[Data extracted from a collection]
.....
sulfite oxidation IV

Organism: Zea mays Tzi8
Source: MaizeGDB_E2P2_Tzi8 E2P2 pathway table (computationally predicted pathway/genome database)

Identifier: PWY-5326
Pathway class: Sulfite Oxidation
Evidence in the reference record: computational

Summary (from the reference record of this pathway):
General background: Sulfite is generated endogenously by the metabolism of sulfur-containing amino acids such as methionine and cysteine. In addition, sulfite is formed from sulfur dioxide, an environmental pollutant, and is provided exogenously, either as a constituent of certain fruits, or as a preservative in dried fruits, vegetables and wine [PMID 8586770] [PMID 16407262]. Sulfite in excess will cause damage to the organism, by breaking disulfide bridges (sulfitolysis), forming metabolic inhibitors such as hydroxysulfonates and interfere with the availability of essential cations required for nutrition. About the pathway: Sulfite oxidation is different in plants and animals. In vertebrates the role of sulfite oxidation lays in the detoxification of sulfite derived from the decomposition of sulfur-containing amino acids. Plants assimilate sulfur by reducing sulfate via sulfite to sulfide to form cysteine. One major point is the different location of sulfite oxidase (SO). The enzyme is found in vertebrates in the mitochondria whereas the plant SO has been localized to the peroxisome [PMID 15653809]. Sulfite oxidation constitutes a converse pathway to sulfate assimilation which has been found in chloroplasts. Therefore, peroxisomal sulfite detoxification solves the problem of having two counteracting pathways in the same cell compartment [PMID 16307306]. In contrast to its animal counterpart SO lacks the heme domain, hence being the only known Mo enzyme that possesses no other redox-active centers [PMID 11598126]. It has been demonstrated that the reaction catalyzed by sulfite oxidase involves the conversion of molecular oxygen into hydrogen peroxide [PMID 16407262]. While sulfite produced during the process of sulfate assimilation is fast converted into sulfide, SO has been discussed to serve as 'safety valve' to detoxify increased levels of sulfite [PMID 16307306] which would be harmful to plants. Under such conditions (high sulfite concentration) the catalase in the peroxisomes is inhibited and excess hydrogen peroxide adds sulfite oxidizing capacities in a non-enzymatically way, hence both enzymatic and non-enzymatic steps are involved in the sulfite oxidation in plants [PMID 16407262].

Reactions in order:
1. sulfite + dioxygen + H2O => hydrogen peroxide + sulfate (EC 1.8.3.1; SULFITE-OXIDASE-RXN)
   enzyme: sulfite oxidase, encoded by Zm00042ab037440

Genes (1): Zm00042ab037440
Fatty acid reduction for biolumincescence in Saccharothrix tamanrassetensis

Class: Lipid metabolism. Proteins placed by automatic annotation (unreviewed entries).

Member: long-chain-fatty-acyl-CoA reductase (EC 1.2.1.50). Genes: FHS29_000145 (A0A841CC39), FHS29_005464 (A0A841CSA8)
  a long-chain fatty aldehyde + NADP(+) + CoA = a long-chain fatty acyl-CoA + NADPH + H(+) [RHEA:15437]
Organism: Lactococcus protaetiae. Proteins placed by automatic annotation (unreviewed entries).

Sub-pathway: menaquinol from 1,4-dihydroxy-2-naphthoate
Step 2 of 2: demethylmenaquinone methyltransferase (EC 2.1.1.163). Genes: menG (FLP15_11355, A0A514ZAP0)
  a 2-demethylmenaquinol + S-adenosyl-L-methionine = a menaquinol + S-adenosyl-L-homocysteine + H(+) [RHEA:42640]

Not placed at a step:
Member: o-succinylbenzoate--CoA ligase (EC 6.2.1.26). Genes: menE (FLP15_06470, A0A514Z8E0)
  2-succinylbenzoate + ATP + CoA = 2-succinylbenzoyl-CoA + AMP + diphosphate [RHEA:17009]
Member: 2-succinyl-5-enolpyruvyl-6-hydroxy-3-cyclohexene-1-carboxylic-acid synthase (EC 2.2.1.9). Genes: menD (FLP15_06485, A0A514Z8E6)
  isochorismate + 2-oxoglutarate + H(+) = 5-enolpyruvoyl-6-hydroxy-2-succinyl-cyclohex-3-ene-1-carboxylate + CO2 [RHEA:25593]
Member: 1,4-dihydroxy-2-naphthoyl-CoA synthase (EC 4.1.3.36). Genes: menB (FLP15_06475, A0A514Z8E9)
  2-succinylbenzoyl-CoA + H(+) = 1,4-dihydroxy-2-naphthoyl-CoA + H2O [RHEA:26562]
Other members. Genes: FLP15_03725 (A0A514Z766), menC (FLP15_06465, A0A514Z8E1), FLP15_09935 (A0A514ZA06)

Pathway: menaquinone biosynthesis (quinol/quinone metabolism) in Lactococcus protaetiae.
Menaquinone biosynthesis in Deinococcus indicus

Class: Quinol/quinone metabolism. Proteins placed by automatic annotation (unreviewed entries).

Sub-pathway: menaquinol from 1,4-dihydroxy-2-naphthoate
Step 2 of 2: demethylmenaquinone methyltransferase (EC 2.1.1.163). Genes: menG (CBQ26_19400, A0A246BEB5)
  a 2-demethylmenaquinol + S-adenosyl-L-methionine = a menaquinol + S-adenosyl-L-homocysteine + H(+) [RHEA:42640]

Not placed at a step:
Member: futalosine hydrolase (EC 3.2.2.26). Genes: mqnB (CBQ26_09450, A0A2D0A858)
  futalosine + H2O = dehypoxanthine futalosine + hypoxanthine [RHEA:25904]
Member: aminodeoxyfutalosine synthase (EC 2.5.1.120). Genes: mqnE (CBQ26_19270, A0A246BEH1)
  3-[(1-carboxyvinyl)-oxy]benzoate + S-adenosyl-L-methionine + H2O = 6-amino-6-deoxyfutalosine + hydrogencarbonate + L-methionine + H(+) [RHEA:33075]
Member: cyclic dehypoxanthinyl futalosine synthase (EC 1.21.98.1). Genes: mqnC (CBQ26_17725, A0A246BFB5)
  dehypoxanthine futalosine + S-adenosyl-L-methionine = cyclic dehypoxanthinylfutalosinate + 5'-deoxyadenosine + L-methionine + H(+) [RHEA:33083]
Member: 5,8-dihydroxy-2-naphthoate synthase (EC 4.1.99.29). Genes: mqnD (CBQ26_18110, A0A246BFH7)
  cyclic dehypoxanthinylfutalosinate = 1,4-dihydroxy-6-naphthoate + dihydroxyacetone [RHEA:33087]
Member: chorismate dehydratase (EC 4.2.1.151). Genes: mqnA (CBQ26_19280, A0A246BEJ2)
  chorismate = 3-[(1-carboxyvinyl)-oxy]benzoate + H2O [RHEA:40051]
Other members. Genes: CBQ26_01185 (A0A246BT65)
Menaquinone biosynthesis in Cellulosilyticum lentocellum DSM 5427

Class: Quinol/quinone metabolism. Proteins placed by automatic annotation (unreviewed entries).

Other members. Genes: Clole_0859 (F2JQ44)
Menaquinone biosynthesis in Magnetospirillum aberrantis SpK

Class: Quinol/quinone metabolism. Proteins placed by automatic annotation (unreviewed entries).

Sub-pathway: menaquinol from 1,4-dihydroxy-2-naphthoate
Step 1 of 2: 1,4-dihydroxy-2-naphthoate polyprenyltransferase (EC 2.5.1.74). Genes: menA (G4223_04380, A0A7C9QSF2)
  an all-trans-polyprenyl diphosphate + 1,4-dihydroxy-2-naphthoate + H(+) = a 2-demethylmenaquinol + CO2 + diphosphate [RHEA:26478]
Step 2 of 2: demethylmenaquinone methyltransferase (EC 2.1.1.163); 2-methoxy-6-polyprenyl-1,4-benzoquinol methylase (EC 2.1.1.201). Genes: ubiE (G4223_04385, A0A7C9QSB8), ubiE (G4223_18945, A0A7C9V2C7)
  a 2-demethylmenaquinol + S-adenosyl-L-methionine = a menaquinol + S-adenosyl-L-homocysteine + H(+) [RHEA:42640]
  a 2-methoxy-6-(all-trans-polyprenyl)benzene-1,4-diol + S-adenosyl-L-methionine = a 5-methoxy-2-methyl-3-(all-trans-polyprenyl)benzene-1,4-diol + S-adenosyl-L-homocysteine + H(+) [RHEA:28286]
.....
» **REQUIRED WORK**
Emit only the final stretch of the records: the line containing "ubiE (G4223_18945, A0A7C9V2C7)" through the end, each line exactly as it stands.

» **EXERCISE ANSWER**
Step 2 of 2: demethylmenaquinone methyltransferase (EC 2.1.1.163); 2-methoxy-6-polyprenyl-1,4-benzoquinol methylase (EC 2.1.1.201). Genes: ubiE (G4223_04385, A0A7C9QSB8), ubiE (G4223_18945, A0A7C9V2C7)
  a 2-demethylmenaquinol + S-adenosyl-L-methionine = a menaquinol + S-adenosyl-L-homocysteine + H(+) [RHEA:42640]
  a 2-methoxy-6-(all-trans-polyprenyl)benzene-1,4-diol + S-adenosyl-L-methionine = a 5-methoxy-2-methyl-3-(all-trans-polyprenyl)benzene-1,4-diol + S-adenosyl-L-homocysteine + H(+) [RHEA:28286]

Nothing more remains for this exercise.